Set: fluphenazine-2697
Species: Homo sapiens
Database: Harmonizome dataset CMAP Signatures of Differentially Expressed Genes for Small Molecules
Set type: small molecule perturbation
Association: gene-small molecule associations by differential expression of gene following small molecule perturbation
Measurement: gene expression by microarray

Increased expression (97):
FCMR MTUS1 AKAP5 MTAP CCN3 IFI6 TBR1 SNTB2 QSER1 GRK4 GABBR2 KCNE2 SEMA6A ZNF500 NCKAP1 MYBPC2 KCND3 ALLC CALD1 IBA57 SULT1C2 RFC1 LOC57399 SGK1 IL24
CABP1 HSD3B1 ZXDB RGS14 KCNJ13 FUT6 PHF24 SDHB BAIAP2 ANK2 HDAC7 SRC GAP43 TCAF1 CLCA2 LILRA2 PTGDR ITIH4 GAST ATP2B2 ARC AZGP1 ALDOAP2 NRG2 RGS4
TSBP1 IL33R CNKSR2 DRD2 SOX5 PARP3 SRD5A2 BMP8B TGFBR3 CDH4 SLC7A8 TCF7L1 TAAR3P TESK1 RHOB CD226 EMID1 ANKEF1 CPT1A TMPRSS4 APPBP2 HOXD13 FDXR ANTXR1 IL1R1
CTRC APBB2 CCDC40 JHY TMEM140 B9D2 PHTF2 TNFRSF11B CHGA PRKAR1B GULP1 SMAD3 F2RL2 PPFIBP2 ARHGEF10 FLJ11292 CDH10 PRPH FOXG1 DNAJB2 SPARCL1 COL1A1

Decreased expression (98):
- ACVR2A (activin A receptor type 2A)
- AGPAT4 (1-acylglycerol-3-phosphate O-acyltransferase 4)
- AHDC1 (AT-hook DNA binding motif containing 1)
- ANKRD55 (ankyrin repeat domain 55)
- AP5S1 (adaptor related protein complex 5 subunit sigma 1)
- APOLD1 (apolipoprotein L domain containing 1)
- ARL15 (ARF like GTPase 15)
- ASPSCR1 (ASPSCR1 tether for SLC2A4, UBX domain containing)
- ATP8B2 (ATPase phospholipid transporting 8B2)
- BAHCC1 (BAH domain and coiled-coil containing 1)
- BDKRB1 (bradykinin receptor B1)
- BTBD18 (BTB domain containing 18)
- CBLIF (cobalamin binding intrinsic factor)
- CD1D (CD1d molecule)
- CD3D (CD3 delta subunit of T-cell receptor complex)
- CHAC1 (ChaC glutathione specific gamma-glutamylcyclotransferase 1)
- CHRNA10 (cholinergic receptor nicotinic alpha 10 subunit)
- CIDEC (cell death inducing DFFA like effector c)
- CLIP2 (CAP-Gly domain containing linker protein 2)
- CNNM1 (cyclin and CBS domain divalent metal cation transport mediator 1)
- COX6A2 (cytochrome c oxidase subunit 6A2)
- CRYGC (crystallin gamma C)
- CSF3R (colony stimulating factor 3 receptor)
- DOC2A (double C2 domain alpha)
- DOLK (dolichol kinase)
- DPEP2 (dipeptidase 2)
- DSCAM (DS cell adhesion molecule)
- DTX2 (deltex E3 ubiquitin ligase 2)
- FAM114A2 (family with sequence similarity 114 member A2)
- FCGR1A (Fc gamma receptor Ia)
- FGF6 (fibroblast growth factor 6)
- FSTL3 (follistatin like 3)
- G0S2 (G0/G1 switch 2)
- GATA6 (GATA binding protein 6)
- GNL1 (G protein nucleolar 1)
- GPATCH2L (G-patch domain containing 2 like)
- GRB7 (growth factor receptor bound protein 7)
- H1-4 (H1.4 linker histone, cluster member)
- H2AC14 (H2A clustered histone 14)
- H2AC17 (H2A clustered histone 17)
- HAMP (hepcidin antimicrobial peptide)
- HPSE (heparanase)
- HSD3B2 (hydroxy-delta-5-steroid dehydrogenase, 3 beta- and steroid delta-isomerase 2)
- HSPA1L (heat shock protein family A (Hsp70) member 1 like)
- HYMAI (hydatidiform mole associated and imprinted)
- IBSP (integrin binding sialoprotein)
- IFNA14 (interferon alpha 14)
- IGFBP2 (insulin like growth factor binding protein 2)
- IL1B (interleukin 1 beta)
- IL1RAPL2 (interleukin 1 receptor accessory protein like 2)
- IMPACT (impact RWD domain protein)
- IPO8 (importin 8)
- ITGA10 (integrin subunit alpha 10)
- KDM7A (lysine demethylase 7A)
- LHPP (phospholysine phosphohistidine inorganic pyrophosphate phosphatase)
- MDM4 (MDM4 regulator of p53)
- MLPH (melanophilin)
- MMP9 (matrix metallopeptidase 9)
- MTARC1 (mitochondrial amidoxime reducing component 1)
- MUL1 (mitochondrial E3 ubiquitin protein ligase 1)
- MX2 (MX dynamin like GTPase 2)
- NCS1 (neuronal calcium sensor 1)
- OLR1 (oxidized low density lipoprotein receptor 1)
- OXCT2 (3-oxoacid CoA-transferase 2)
- PLA2G15 (phospholipase A2 group XV)
- PMP22 (peripheral myelin protein 22)
- PRDM12 (PR/SET domain 12)
- PRSS12 (serine protease 12)
- PSKH1 (protein serine kinase H1)
- R3HCC1L (R3H domain and coiled-coil containing 1 like)
- RNF25 (ring finger protein 25)
- RTL8A (retrotransposon Gag like 8A)
- SLC22A14 (solute carrier family 22 member 14)
- SLC22A5 (solute carrier family 22 member 5)
- SLC25A10 (solute carrier family 25 member 10)
- SMPD2 (sphingomyelin phosphodiesterase 2)
- SMUG1 (single-strand-selective monofunctional uracil-DNA glycosylase 1)
- SPATA2L (spermatogenesis associated 2 like)
- SSBP3 (single stranded DNA binding protein 3)
- SYNPO2L (synaptopodin 2 like)
- TBKBP1 (TBK1 binding protein 1)
- TBXAS1 (thromboxane A synthase 1)
- TFAP4 (transcription factor AP-4)
- TLR8 (toll like receptor 8)
- TMA16 (translation machinery associated 16 homolog)
- TNFRSF14 (TNF receptor superfamily member 14)
- TNFSF9 (TNF superfamily member 9)
- VN1R1 (vomeronasal 1 receptor 1)
- WASF3 (WASP family member 3)
- WT1-AS (WT1 antisense RNA)
- ZKSCAN3 (zinc finger with KRAB and SCAN domains 3)
- ZNF219 (zinc finger protein 219)
- ZNF276 (zinc finger protein 276)
- ZNF350 (zinc finger protein 350)
- ZNF528 (zinc finger protein 528)
- ZNF665 (zinc finger protein 665)
- ZNF749 (zinc finger protein 749)
- ZNF76 (zinc finger protein 76)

::::::

**EXERCISE GOAL:** Working from the material above, restate word for word the lines between the line with "- PLA2G15 (phospholipase A2 group XV)" and the line with "- SLC25A10 (solute", both included, and only those.

**ANSWER BOX:**
- PLA2G15 (phospholipase A2 group XV)
- PMP22 (peripheral myelin protein 22)
- PRDM12 (PR/SET domain 12)
- PRSS12 (serine protease 12)
- PSKH1 (protein serine kinase H1)
- R3HCC1L (R3H domain and coiled-coil containing 1 like)
- RNF25 (ring finger protein 25)
- RTL8A (retrotransposon Gag like 8A)
- SLC22A14 (solute carrier family 22 member 14)
- SLC22A5 (solute carrier family 22 member 5)
- SLC25A10 (solute carrier family 25 member 10)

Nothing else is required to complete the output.